Mali currently has two rates of income tax - 30%... or 3%. Quite a difference. So the BBC's Alex Duval Smith was surprised to be offered a choice when she went to register at her local tax office in Bamako.

Outside the yellow concrete building, a man is tethering a ram to the railings. It's not an uncommon sight; he has probably just bought the animal and has an errand at the tax office on his way home.

Inside, a row of cashiers are seated behind aluminium-framed thick glass. Each has large handbag plonked on the counter. Each bag is a different colour. Mali, for all its poverty and problems, is always hitting you with moments of accidental beauty.

But the cashiers' eyes are glazed over from inactivity. The International Monetary Fund believes Mali has the potential to improve its revenue-raising by 20%. It's not happening in here.
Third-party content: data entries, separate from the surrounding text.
hsa-miR-369-3p, hsa-miR-369-5p, hsa-miR-3692-5p, hsa-miR-370-3p, hsa-miR-3713, hsa-miR-3714, hsa-miR-371a-5p, hsa-miR-371b-5p, hsa-miR-373-5p, hsa-miR-374a-5p, hsa-miR-374b-5p, hsa-miR-374c-5p, hsa-miR-375-3p, hsa-miR-376a-3p, hsa-miR-376a-5p, hsa-miR-376b-3p, hsa-miR-376b-5p, hsa-miR-376c-3p, hsa-miR-377-3p, hsa-miR-378a-3p, hsa-miR-378b, hsa-miR-378c, hsa-miR-378d, hsa-miR-378e, hsa-miR-378f,
hsa-miR-378g, hsa-miR-378i, hsa-miR-378j, hsa-miR-379-5p, hsa-miR-381-3p, hsa-miR-382-5p, hsa-miR-3907, hsa-miR-3911, hsa-miR-3917, hsa-miR-3922-5p, hsa-miR-3923, hsa-miR-3926, hsa-miR-3934-3p, hsa-miR-3934-5p, hsa-miR-3935, hsa-miR-3937, hsa-miR-3938, hsa-miR-3940-5p, hsa-miR-3944-5p, hsa-miR-3945, hsa-miR-3960, hsa-miR-3972, hsa-miR-409-3p, hsa-miR-410-3p, hsa-miR-411-5p,
hsa-miR-421, hsa-miR-422a, hsa-miR-423-3p, hsa-miR-423-5p, hsa-miR-424-3p, hsa-miR-424-5p, hsa-miR-425-3p, hsa-miR-425-5p, hsa-miR-4251, hsa-miR-4253, hsa-miR-4257, hsa-miR-4259, hsa-miR-4260, hsa-miR-4261, hsa-miR-4265, hsa-miR-4269, hsa-miR-4270, hsa-miR-4271, hsa-miR-4274, hsa-miR-4280, hsa-miR-4281, hsa-miR-4282, hsa-miR-4284, hsa-miR-4286, hsa-miR-429,
hsa-miR-4291, hsa-miR-4294, hsa-miR-4296, hsa-miR-4298, hsa-miR-4299, hsa-miR-4300, hsa-miR-4303, hsa-miR-4304, hsa-miR-4306, hsa-miR-4310, hsa-miR-4312, hsa-miR-4313, hsa-miR-4314, hsa-miR-4315, hsa-miR-4317, hsa-miR-432-5p, hsa-miR-4322, hsa-miR-4323, hsa-miR-4324, hsa-miR-4327, hsa-miR-4328, hsa-miR-4418, hsa-miR-4421, hsa-miR-4428, hsa-miR-4429,
hsa-miR-4430, hsa-miR-4433a-3p, hsa-miR-4433a-5p, hsa-miR-4435, hsa-miR-4436b-3p, hsa-miR-4436b-5p, hsa-miR-4441, hsa-miR-4442, hsa-miR-4443, hsa-miR-4444, hsa-miR-4446-3p, hsa-miR-4447, hsa-miR-4449, hsa-miR-4450, hsa-miR-4451, hsa-miR-4455, hsa-miR-4458, hsa-miR-4462, hsa-miR-4463, hsa-miR-4465, hsa-miR-4466, hsa-miR-4468, hsa-miR-4470, hsa-miR-4472, hsa-miR-4476,
hsa-miR-4478, hsa-miR-4481, hsa-miR-4482-3p, hsa-miR-4484, hsa-miR-4485-3p, hsa-miR-4486, hsa-miR-4487, hsa-miR-4488, hsa-miR-4492, hsa-miR-4494, hsa-miR-4496, hsa-miR-4497, hsa-miR-4499, hsa-miR-4500, hsa-miR-4505, hsa-miR-4506, hsa-miR-4507, hsa-miR-4508, hsa-miR-450a-5p, hsa-miR-450b-5p, hsa-miR-4513, hsa-miR-4514, hsa-miR-4515, hsa-miR-4516, hsa-miR-4519,
hsa-miR-451a, hsa-miR-452-5p, hsa-miR-4522, hsa-miR-4526, hsa-miR-4530, hsa-miR-4531, hsa-miR-4534, hsa-miR-4535, hsa-miR-4538, hsa-miR-4539, hsa-miR-454-3p, hsa-miR-455-3p, hsa-miR-455-5p, hsa-miR-4632-5p, hsa-miR-4634, hsa-miR-4636, hsa-miR-4638-3p, hsa-miR-4638-5p, hsa-miR-4640-3p, hsa-miR-4640-5p, hsa-miR-4642, hsa-miR-4644, hsa-miR-4646-5p, hsa-miR-4647, hsa-miR-4648,
hsa-miR-4649-3p, hsa-miR-4651, hsa-miR-4652-3p, hsa-miR-4653-3p, hsa-miR-4654, hsa-miR-4655-3p, hsa-miR-4655-5p, hsa-miR-4656, hsa-miR-4659a-3p, hsa-miR-4660, hsa-miR-4664-3p, hsa-miR-4665-3p, hsa-miR-4665-5p, hsa-miR-4666b, hsa-miR-4667-3p, hsa-miR-4667-5p, hsa-miR-4668-5p, hsa-miR-4669, hsa-miR-4672, hsa-miR-4673, hsa-miR-4674, hsa-miR-4675, hsa-miR-4676-5p, hsa-miR-4685-5p, hsa-miR-4687-3p,
hsa-miR-4688, hsa-miR-4689, hsa-miR-4690-5p, hsa-miR-4695-5p, hsa-miR-4697-3p, hsa-miR-4697-5p, hsa-miR-4698, hsa-miR-4700-3p, hsa-miR-4701-3p, hsa-miR-4701-5p, hsa-miR-4707-5p, hsa-miR-4709-3p, hsa-miR-4710, hsa-miR-4713-3p, hsa-miR-4714-5p, hsa-miR-4715-5p, hsa-miR-4716-3p, hsa-miR-4716-5p, hsa-miR-4717-3p, hsa-miR-4721, hsa-miR-4723-3p, hsa-miR-4725-3p, hsa-miR-4725-5p, hsa-miR-4726-5p, hsa-miR-4728-3p,
hsa-miR-4728-5p, hsa-miR-4731-3p, hsa-miR-4732-5p, hsa-miR-4733-5p, hsa-miR-4734, hsa-miR-4738-3p, hsa-miR-4739, hsa-miR-4740-5p, hsa-miR-4741, hsa-miR-4743-5p, hsa-miR-4745-5p, hsa-miR-4746-3p, hsa-miR-4746-5p, hsa-miR-4748, hsa-miR-4749-3p, hsa-miR-4749-5p, hsa-miR-4750-5p, hsa-miR-4753-5p, hsa-miR-4755-3p, hsa-miR-4758-3p, hsa-miR-4758-5p, hsa-miR-4763-3p, hsa-miR-4767, hsa-miR-4769-3p, hsa-miR-4769-5p,
hsa-miR-4770, hsa-miR-4773, hsa-miR-4776-5p, hsa-miR-4778-5p, hsa-miR-4784, hsa-miR-4785, hsa-miR-4786-3p, hsa-miR-4787-3p, hsa-miR-4787-5p, hsa-miR-4788, hsa-miR-4791, hsa-miR-4793-3p, hsa-miR-4793-5p, hsa-miR-4800-5p, hsa-miR-483-3p, hsa-miR-483-5p, hsa-miR-484, hsa-miR-486-5p, hsa-miR-487b-3p, hsa-miR-488-3p, hsa-miR-490-5p, hsa-miR-492, hsa-miR-493-3p, hsa-miR-493-5p, hsa-miR-494-3p,
hsa-miR-495-3p, hsa-miR-497-5p, hsa-miR-498-5p, hsa-miR-499a-5p, hsa-miR-5001-5p, hsa-miR-5003-3p, hsa-miR-5003-5p, hsa-miR-5006-5p, hsa-miR-5008-3p, hsa-miR-5008-5p, hsa-miR-500a-3p, hsa-miR-500a-5p, hsa-miR-500b-5p, hsa-miR-501-3p, hsa-miR-501-5p, hsa-miR-5010-3p, hsa-miR-5010-5p, hsa-miR-502-3p, hsa-miR-502-5p, hsa-miR-505-3p, hsa-miR-5088-5p, hsa-miR-5090, hsa-miR-5093, hsa-miR-5100, hsa-miR-512-3p,
hsa-miR-513a-5p, hsa-miR-513b-5p, hsa-miR-513c-5p, hsa-miR-514a-3p, hsa-miR-514b-5p, hsa-miR-516a-5p, hsa-miR-516b-5p, hsa-miR-517-5p, hsa-miR-517a-3p, hsa-miR-517c-3p, hsa-miR-5188, hsa-miR-5189-5p, hsa-miR-518b, hsa-miR-518c-5p, hsa-miR-5190, hsa-miR-5194, hsa-miR-5195-3p, hsa-miR-5195-5p, hsa-miR-5196-5p, hsa-miR-519e-5p, hsa-miR-520b-3p, hsa-miR-520d-3p, hsa-miR-520e-3p, hsa-miR-522-3p, hsa-miR-526b-5p,
hsa-miR-532-3p, hsa-miR-532-5p, hsa-miR-539-5p, hsa-miR-542-3p, hsa-miR-542-5p, hsa-miR-543, hsa-miR-545-3p, hsa-miR-548ae-3p, hsa-miR-548ai, hsa-miR-548am-5p, hsa-miR-548ap-3p, hsa-miR-548aq-5p, hsa-miR-548c-3p, hsa-miR-548d-5p, hsa-miR-548f-3p, hsa-miR-548q, hsa-miR-548x-3p, hsa-miR-548y, hsa-miR-550a-3-5p, hsa-miR-550a-5p, hsa-miR-550b-2-5p, hsa-miR-551b-3p, hsa-miR-551b-5p, hsa-miR-557, hsa-miR-5571-5p,
hsa-miR-5572, hsa-miR-5580-3p, hsa-miR-5581-5p, hsa-miR-5584-5p, hsa-miR-5585-3p, hsa-miR-5585-5p, hsa-miR-5587-5p, hsa-miR-5591-3p, hsa-miR-561-5p, hsa-miR-563, hsa-miR-564, hsa-miR-5684, hsa-miR-5685, hsa-miR-5696, hsa-miR-5703, hsa-miR-5708, hsa-miR-572, hsa-miR-5739, hsa-miR-574-3p, hsa-miR-574-5p, hsa-miR-575, hsa-miR-5787, hsa-miR-582-3p, hsa-miR-582-5p, hsa-miR-583,
hsa-miR-584-5p, hsa-miR-590-5p, hsa-miR-595, hsa-miR-596, hsa-miR-598-3p, hsa-miR-601, hsa-miR-602, hsa-miR-605-5p, hsa-miR-6068, hsa-miR-6069, hsa-miR-6071, hsa-miR-6073, hsa-miR-6074, hsa-miR-6075, hsa-miR-6076, hsa-miR-6081, hsa-miR-6083, hsa-miR-6084, hsa-miR-6085, hsa-miR-6086, hsa-miR-6088, hsa-miR-6089, hsa-miR-6090, hsa-miR-610, hsa-miR-6124,
hsa-miR-6125, hsa-miR-6126, hsa-miR-6127, hsa-miR-6129, hsa-miR-613, hsa-miR-6131, hsa-miR-6132, hsa-miR-6133, hsa-miR-614, hsa-miR-6165, hsa-miR-617, hsa-miR-622, hsa-miR-623, hsa-miR-625-3p, hsa-miR-625-5p, hsa-miR-628-5p, hsa-miR-629-3p, hsa-miR-630, hsa-miR-631, hsa-miR-634, hsa-miR-636, hsa-miR-638, hsa-miR-642a-3p, hsa-miR-642b-3p, hsa-miR-648,
hsa-miR-6500-3p, hsa-miR-6503-5p, hsa-miR-6507-3p, hsa-miR-6507-5p, hsa-miR-6508-5p, hsa-miR-6509-5p, hsa-miR-6510-5p, hsa-miR-6511a-5p, hsa-miR-6511b-3p, hsa-miR-6511b-5p, hsa-miR-6512-5p, hsa-miR-6515-3p, hsa-miR-652-5p, hsa-miR-654-3p, hsa-miR-654-5p, hsa-miR-656-3p, hsa-miR-659-3p, hsa-miR-660-3p, hsa-miR-660-5p, hsa-miR-662, hsa-miR-663a, hsa-miR-664a-3p, hsa-miR-664b-3p, hsa-miR-665, hsa-miR-670-5p,
hsa-miR-671-5p, hsa-miR-6716-5p, hsa-miR-6717-5p, hsa-miR-6718-5p, hsa-miR-6722-3p, hsa-miR-6724-5p, hsa-miR-7-5p, hsa-miR-708-5p, hsa-miR-711, hsa-miR-718, hsa-miR-758-3p, hsa-miR-758-5p, hsa-miR-760, hsa-miR-762, hsa-miR-765, hsa-miR-766-3p, hsa-miR-767-3p, hsa-miR-769-3p, hsa-miR-769-5p, hsa-miR-770-5p, hsa-miR-874-3p, hsa-miR-877-5p, hsa-miR-885-5p, hsa-miR-887-3p, hsa-miR-888-5p,
hsa-miR-890, hsa-miR-891a-5p, hsa-miR-891b, hsa-miR-892a, hsa-miR-892b, hsa-miR-892c-5p, hsa-miR-9-3p, hsa-miR-92a-3p, hsa-miR-92b-3p, hsa-miR-93-5p, hsa-miR-933, hsa-miR-934, hsa-miR-936, hsa-miR-937-3p, hsa-miR-937-5p, hsa-miR-939-3p, hsa-miR-939-5p, hsa-miR-940, hsa-miR-95-3p, hsa-miR-96-5p, hsa-miR-98-3p, hsa-miR-98-5p, hsa-miR-99a-5p, hsa-miR-99b-3p, hsa-miR-99b-5p
APOLD1, RPL36A, MVK, SH3BP1, ZNF804B, FEM1C, DMRT1, LINGO4, MAU2, PGAM2, TARBP1, PHTF2, EXOSC4, BUB1B, KRT39, ADAT2, HOXA7, ZC3H3, RAB33A, GRK2, HERC4, S100A13, CCNB1IP1, CFAP100, CLTCL1,
THUMPD1, LAIR1, SART3, USB1, PMEL, HSPH1, RBL1, MAML2, TRIM66, DNPEP, DOP1A, C4orf51, USP21, MCF2L, ACSL3, CD69, MTFR2, PRIMPOL, NUP88, GRK4, TMEM78, PSG2, TRMT2B, APH1B, DENND10,
GAPVD1, IL36A, GPAA1, MYPN, MFSD6, SIGLEC1, ADAMTS19, MRPS7, SCIN, PRMT2IP, FYB1, PTP4A2, GP5, DUSP22, IGSF8, DDO, ASB13, COX11, SF3B2, STK3, CPAP, GOLM2, LGI3, RAP1GAP2, DEFB131A,
PTK2, CAST, GEMIN4, HEYL, MDP1, GJC3, SEC22A, MT1F, RAB28, DHRSX, PUDP, TTC9, RASL11B, POLM, ZKSCAN4, DYNLT3, THSD7B, P2RX6, MSR1, ZNF425, TXNDC12, SQSTM1, H4C2, SLC19A3, NEK11,
FBXO43, BLTP2, LIMS4, ANTXR2, OSBPL1A, PLEKHG5, ZFYVE19, RMND5B, H2AZ1, AGAP6, AGT, SPAG7, SCFD2, EME2, SPI1, CMYA5, RUNX2, NCKAP5, SHB, CRH, GLE1, LRRC59, YIPF6, AIRE, FEZ1,
RNPEPL1, SGMS1, PIP4P2, DOCK5, MPLKIP, NRG4, FLYWCH2, RPS14, PATL1, WDR77, ZNF563, CYP2W1, HGF, LTN1, KRT13, GLS2, KHDRBS1, RASL10B, RBSN, RPP21, PPP1R15B, LIMD2, MANBAL, VN1R1, KCNQ4,
EIF3E, HBQ1, KANSL1, NFAT5, CDKL1, NOLC1, ZNF468, TMEM65, GIGYF1, PDE4C, CYP3A4, SPNS1, IL17RB, SERPINA6, ACE, PPM1K, CLEC12A, RNF141, TUBB2A, SIGLEC7, MZF1, VMO1, EREG, LRRC3, KIF3A,
SLC25A14, MYBBP1A, LSR, ITIH3, ETV7, MED1, GSK3B, MRPS2, KLHL26, GDPD3, TIMM23B, FAM219A, PSMD5, MTIF2, TBC1D28, TCP10L3, CACNA2D4, KIN, NUGGC, GTF3C1, C2orf66, CCL4L1, BTN3A2, GALM, UCK2,
ARHGAP35, ABTB1, CSTF2, RBKS, CD3D, CELF6, HCFC1, ACSL5, CMSS1, EFNA5, ELOVL3, MRPL37, HAL, REC114, ERCC6L, AAK1, MDC1, SCGB1C1, GOLPH3L, JTB, RCE1, NAA80, DDC, OTOR, PIGZ,
PDHA2, ISCU, ERC2, TIMM10, SMG7, PRKAR2A, PUS10, DACT1, KDELR1, CHP1, FHIP2A, C6orf47, CD1D, BCAS3, ZNF773, RNASEK-C17orf49, CCDC3, PRELID1, MCM4, SYNGR1, ZER1, U2AF2, NADSYN1, NRN1L, ZNF549,
TFDP2, QRICH1, RTL6, F8A1, VPS39, ANO9, ALG2, COG6, PPP1R12A, OAS2, SLC30A5, ETV4, DCAF11, UQCC4, MRGPRX2, KLHL15, MX2, RNF115, KCNJ11, ATE1, ARHGAP10, AP3S2, R3HCC1L, COX8A, CCDC27,
OSBPL6, LRMDA, BCAP29, SNN, TEX44, PADI3, BMPER, HSPG2, SOWAHA, SLC11A1, CFAP95, SYNDIG1L, ATXN2, MRPL43, PTPRF, PIP, APOBR, PDGFA, THRSP, INSR, YWHAQ, H4C13, SCN4B, TSEN54, TSPAN6,
MTMR1, BLOC1S6, SLC16A4, CCDC85A, ANKRD13A, RIMOC1, KRT20, IQCJ, SEC61A2, TMED8, TRIM63, MET, GYPC, CCDC181, PFKFB3, CD300LD-AS1, ALDH1B1, AGMO, UBL5, HDAC8, SLC6A8, AKR1D1, CT83, TK1, MAPRE1,
YTHDC1, SLC2A13, DNAJB12, OXCT1, SUMO4, ZNF45, MYSM1, CNTD1, CARNMT1, ASAP3, CNIH4, TMEM121B, KCNG4, ITGAV, CSTA, E7EQL1, FAM186B, TXNRD3, PIWIL4, SLC8B1, CYB5D1, POM121L12, TMBIM6, ZFPL1, MIGA1,
HEXIM1, INTS6L, EBAG9, DSN1, GOLIM4, ZNF500, CHCHD7, CFAP161, AGPAT5, ALG10B, OLA1, ARHGAP45, GFUS, CNOT2, FAM89B, RAP1GDS1, FOSB, PKM, MRPS5, FGB, MRGPRF, MMP11, CCL8, ITGBL1, PKIG,
SMARCAL1, BTN2A2, GOLGA8F, STC1, TTC39C, NHERF1, OVGP1, FBP1, PIM3, FBRS, NLRP14, KLHL12, CTBP2, P2RY1, GP2, SLC25A45, CLK2, NKX2-3, SLC25A15, C18ORF21, SLC25A26, MRPL34, MTX1, PHF10, ANXA7,
TMEM9B, KCNK6, TMTC2, CITED4, MFAP3, PTBP1, ABCD2, TEX13A, RWDD4, MEGF6, SESTD1, MFAP3L, RUMY4, BBS2, CREBBP, H2BC10, ALDH16A1, NLE1, LINC01590, CYP3A5, SPMAP1, AGGF1, TRIB1, UST, ANGPTL6,
ANKS3, GABBR1, SH3RF1, PPP2CA, FCAMR, CAPRIN2, CBX8, ZNF365, PHF8, WWC3, FLYWCH1, ETV2, TLK1, C9, A4GNT, Q9H3B6, NPHP4, MYCBP, RCOR3, LRRC47, NHERF2, RGL1, KCNN4, TMEM190, SNRNP40,
MCEMP1, PARP9, PPP1R12B, SH3RF2, ANO5, DYRK4, FADS1, HAGHL, PLK5, SLC26A3, HMBS, MARCO, CFAP44, MYO5C, NFATC2IP, VPS37C, DYNLRB1, SCRIB, TM4SF4, INPP5F, OR6B2, STK33, ALDH9A1, DHX16, ZGRF1,
PPARD, CLUH, ZBTB46, PLAAT4, SLC38A5, UTRN, CEP85, DUOXA1, PPP1R11, TMPRSS3, NEUROG3, PIGT, CHRNB1, KIR3DL3, KTI12, C8orf82, ZNF23, PES1, ERAP1, SYT15, TMEM215, GOLGA8M, LLGL2, TREX1, USP24,
IQCH, SLC7A10, UBE2Q2, CUEDC2, TMPRSS5, IRAK2, ASIP, CFHR2, SPP1, FADS3, MINPP1, LOC100996643, NSMCE1, HNRNPL, CDKN2A, STXBP6, CLEC18A, PDRG1, DISC1, ZNF717, TMEM220, IL2RG, CCDC22, RTP4, CCDC74B,
MED29, SPEN, ERG, KHDC4, TP53I11, GPHRA, DNAJB9, RPL5, EPHA1, DEPP1, DRD1, TMEM184C, SV2C, THOC1, DPYSL3, PIK3AP1, UBE2C, SPINK4, NEK1, ZUP1, ATXN7, STARD8, CRYL1, SLC25A11, XDH,
USP28, EDRF1, IRF7, FAM135B, ESD, NXNL2, C1QA, RAB20, SYTL4, TRRAP, OPA1, FAM174C, MAST2, AOAH, PIK3C3, LRRC8D, FAM171A1, SRSF5, GRM2, DTNB, JAG1, DMBX1, RBM10, DBF4, ASF1B,
ILDR1, B3GNT1, HNF4A, CPXM1, PACSIN3, AL137798, TRIM60, CCNQ, C11orf68, LTBP4, STAC, EOLA1, ZNF124, ADAMTS10, MRPL38, TUT7, NOC4L, PLPBP, P2RY12, C6orf163, STK32B, DDX43, RAB27A, METTL17, CXCL13,
CHML, BRD1, PCDHB3, VKORC1L1, ORM1, CDC37L1, CAPN10, ZNF107, POMGNT1, MARVELD3, MAP7D1, TDRD7, RBM33, CRIPTO, TCEAL4, ZC3H11A, HSD17B7, ZCCHC7, GTPBP10, RFPL1, TPTE2, SPTBN5, FAM110C, TMEM259, FMN2,
EXOSC6, MINDY1, CYCS, EML3, SDHAF4, HOXC11, FAM111A, GLTPD2, P2RY6, KLHL23, PSG9, WDR88, TST, IL1A, LMLN, CHRNA1, ZNF235, PDHX, SUSD1, E2F5, MMACHC, TSPEAR, LARS2, CYREN, AMELY,
CDAN1, PSG8, GSKIP, PPP3CA, OR5A1, ELAVL3, CIC, AL583828, VSTM2A, GFI1B, PRKX, CIMAP1B, ZNF597, TRNT1, SPOP, IKZF5, CRYZL1, CYP7A1, ZGLP1, CHST3, SKIC3, CCDC18, CROT, ARB2A, FRA10AC1,
ATL2, UBIAD1, ACSF3, AP1S1, PTAR1, VIRMA, DMTF1, ZNF337, LYZL4, COX6B1, DMAC2L, NFAM1, TIGD5, SAMD15, ZNF676, SPANXC, DAB2IP, C11ORF48, KEAP1, JARID2, RNASE1, TOR1A, RANBP9, FOXP1, SERAC1,
ATG7, MYOM2, HP, PTPRQ, D6REZ9, KANK1, PRDX4, PNMA1, BTAF1, SELENOO, NCF4, HVCN1, SLC37A1, L3HYPDH, FAM216A, ZNF224, LRRC3B, TMEM235, CPT1A, HPCAL1, ME1, RNF5, CHAD, CYBC1, H2AP,
PDE4A, ENG, CCDC186, PRMT7, PCDH12, CSH2, PRKACA, MROH1, PCNA, FCRL2, LAMTOR2, MCAT, UGT1A7, CNBD1, PIGA, PLAC8, PSG3, CLTC, ITGB1, BPIFA3, SLCO1B1, MRPS31, ABHD17B, RAP1B, LOXL1,
SHROOM1, TMEM187, MICB, COA7, CAPZA2, SF3A1, CLDN1, ZWILCH, PGK2, ANKRD36, SCRN2, ACOD1, ZMIZ1, SRC, TAGAP, ARID2, PBXIP1, RBCK1, DCUN1D4, ABL1, GZMB, TRIML1, WAS, ACMSD, SPATA2,
IPO11, LMOD1, YPEL1, IBTK, PKP3, ARHGAP18, IER5L, CLDND2, ERICH5, GBA2, SMIM7, FBXO38, CCDC167, ZNF385A, ZBED4, DPAGT1, POLR2F, PTPRB, OOSP1, CLDN20, SNX25, RBM48, MYO18B, AKR1A1, TMEM51-AS2,
CHST14, ATF5, RABGGTB, KRI1, MYD88, P2RY2, RPL24, ARHGEF28, EVA1B, ARRB1, ANAPC2, PHKG2, TMEM102, GDF15, PCNX3, CHP2, SLC9A2, ATP10A, TGIF2, CCN1, CDH16, PPARGC1B, GRIPAP1, TMEM161A, OAZ2,
GGT6, CALD1, NEK8, SLC39A4, FRMD1, TBR1, OR1J1, POU2AF2, NLRP6, KLB, RNF181, TRIR, BRPF3, CALB2, CGB7, FOXK2, C2CD4A, ATP6V1A, DGLUCY, ARL4A, RPL28, PXDNL, RIPK2, FARSA, HPDL,
ZC3H10, CHAC1, CCPG1, LIN9, C2orf76, TMEM109, SLC66A1LP, PIF1, SLC2A11, JCAD, C1orf122, IL9R, NDUFAF6, SF3B4, LGALS2, ZMYM3, KLHL20, PLCXD1, TAX1BP1, DLGAP1, ZNF555, ZNF691, CTSH, HIGD2A, IL1RAPL1,
HSP90AA1, KLF1, ADH5, IFT25, POFUT1, CPNE8, CCR3, ZNF585B, EPB41L4A, ARIH2OS, ABCC4, TASOR2, RIPPLY2, ESYT1, FHOD1, NUP98, MAGOHB, SETD6, LOC100996584, VCX3B, REDIC1, PDZD4, HADHB, KCNAB1, ANAPC7,
ING3, ADAM33, NIF3L1, COPS7B, ITIH5, TGM5, SPON2, MLH3, WLS, DPP7, SNRPB, KAAG1, TBC1D9, AMPD2, PSMC3IP, DCUN1D2, HYCC2, SCX, NAMPT, DGCR6, AR, SHCBP1L, DUSP28, BIN3, VDAC3,
HECW2, SRRT, GSDMB, HEBP2, RFX5, GTF2A2, LARGE1, POGLUT3, NECTIN2, CIBAR1, SALL1, TMEM141, C6orf136, PRG4, ZNF135, ZNF43, APBB3, RAI2, DHRS7C, MRPL53, RBBP8, RPL38, SLC12A1, POLR2I, NCKAP1,
AMBN, LYRM1, FAM218A, BRCC3, SCGB2A2, APC2, SRPX2, C2CD3, FGD3, ZW10, CCNI2, C10orf95, RIMBP3C, DHRS7B, HMGB1, DYNC2I1, FUNDC1, CCDC78, POTEE, PAPSS2, KCNH5, FBLN1, RANBP17, CXCR6, HPSE,
FRMD5, TES, RALGPS2, PSTPIP1, COX6A1P2, LGALS3BP, MEF2D, NPLOC4, IL32, PGPEP1, WNT3, NKD1, ODR4, ADGRG6, UCP3, OAZ3, CNBP, COG7, RBM46, RPS28, WDR25, GTF3C6, ITGB8, JAZF1, EPN3,
PYGO2, TNFSF13B, KIAA1958, PALM2AKAP2, THAP5, NR1H4, GABRA2, GRAPL, CFHR5, ECE2, DEF8, CCRL2, LINC02089, NT5C3A, TMED10, BUD13, ORC4, WIPF1, POLQ, C8orf34, PTPRR, CNOT3, ZIC4, WFDC8, ZNF649,
ASRGL1, MRPL13, CEP295, MIPOL1, LPAR6, FAXDC2, BBS1, NRG1, SELENOM, LRP5, ERBIN, LRRC25, COMMD4, SLC45A4, HS3ST1, PGM2L1, SLC7A14, ODC1, RHEX, CLNS1A, USP46, PRRG4, ZNF583, PDCD6IP, MRTFB,
LTO1, LRRC58, TRAPPC6A, NIM1K, VBP1, RSPH1, C5AR1, APOOL, RHOB, METAP1D, ZNF436, RHO, MMP8, APC, TECPR2, STT3A, KCTD1, ZNF655, MLLT6, MANEA, GNAZ, RALGAPA1, FYN, ARSB, E7ENT1,
TMEM38B, KIFAP3, AZGP1, WBP11, NOBOX, KLRB1, PHYKPL, DDX39B, NIPSNAP2, GMPPA, UBL7, FGF8, SLC17A1, TNIP2, CFD, MIMS2, L3MBTL4, AP1S3, HERC2, MYO19, SLC35A5, DPY19L1, ANGPTL1, CACNG1, IFI16,
LRRC28, WDR27, DCBLD2, SOWAHB, DDX25, DUSP26, LY6S-AS1, LRRD1, DNAJC18, MAPK8IP3, HLA-DRA, BMP2K, CYP46A1, ALG10, SGSM2, TGFBRAP1, SPCS1, VPS36, NDUFC1, SUN5, C1orf216, ABCA10, SGCZ, EDN2, BTD,
MGAT5, SHQ1, GYG1, DYNLT5, NDUFAF1, RNPC3, POLR1B, SDF4, H0Y6Q5, SF3B1, ZNF577, MRPL58, SHANK3, CAPZA1, GREM2, XRN1, IRX5, PLEKHH1, NEDD4L, TPSD1, DLST, DPH1, TRIM11, CCDC170, GALE,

My mission - to register as a tax payer - takes me round the back of the cashiers, to Mrs Yattara's shoe box office. She shares it with three colleagues. There's a handbag on each desk. There's a computer, too. It's used to print out pro-forma tax declaration forms. But all the data is copied in to stacks of exercise books. Some in red ink, some in blue.

I first met Mrs Yattara, a smart woman with glasses, during the annual tax census. This is when the entire staff, bearing clipboards, leaves the office to search the neighbourhood for more tax payers.

There's always one casualty - an unlucky shopkeeper who gets closed down as an example to the others. This year a soft-drink seller was presented with a tax bill of 80,000 CFA francs - that's about $160 dollars or £100 - and when he couldn't pay, they padlocked his shop. After a week he offered to pay half the amount and added a few crates of orange squash for the tax staff. Problem solved.

Mrs Yattara leads me to her boss, Mr Kante. He has an office all to himself, and offers me a seat... a seat from which I can hardly see him. Tax rule books and copies of Finance Ministry decrees are piled into turrets all around his desk. He asks me questions about my expenses as a freelance journalist. It's unnerving because he is writing things down but I can't see what.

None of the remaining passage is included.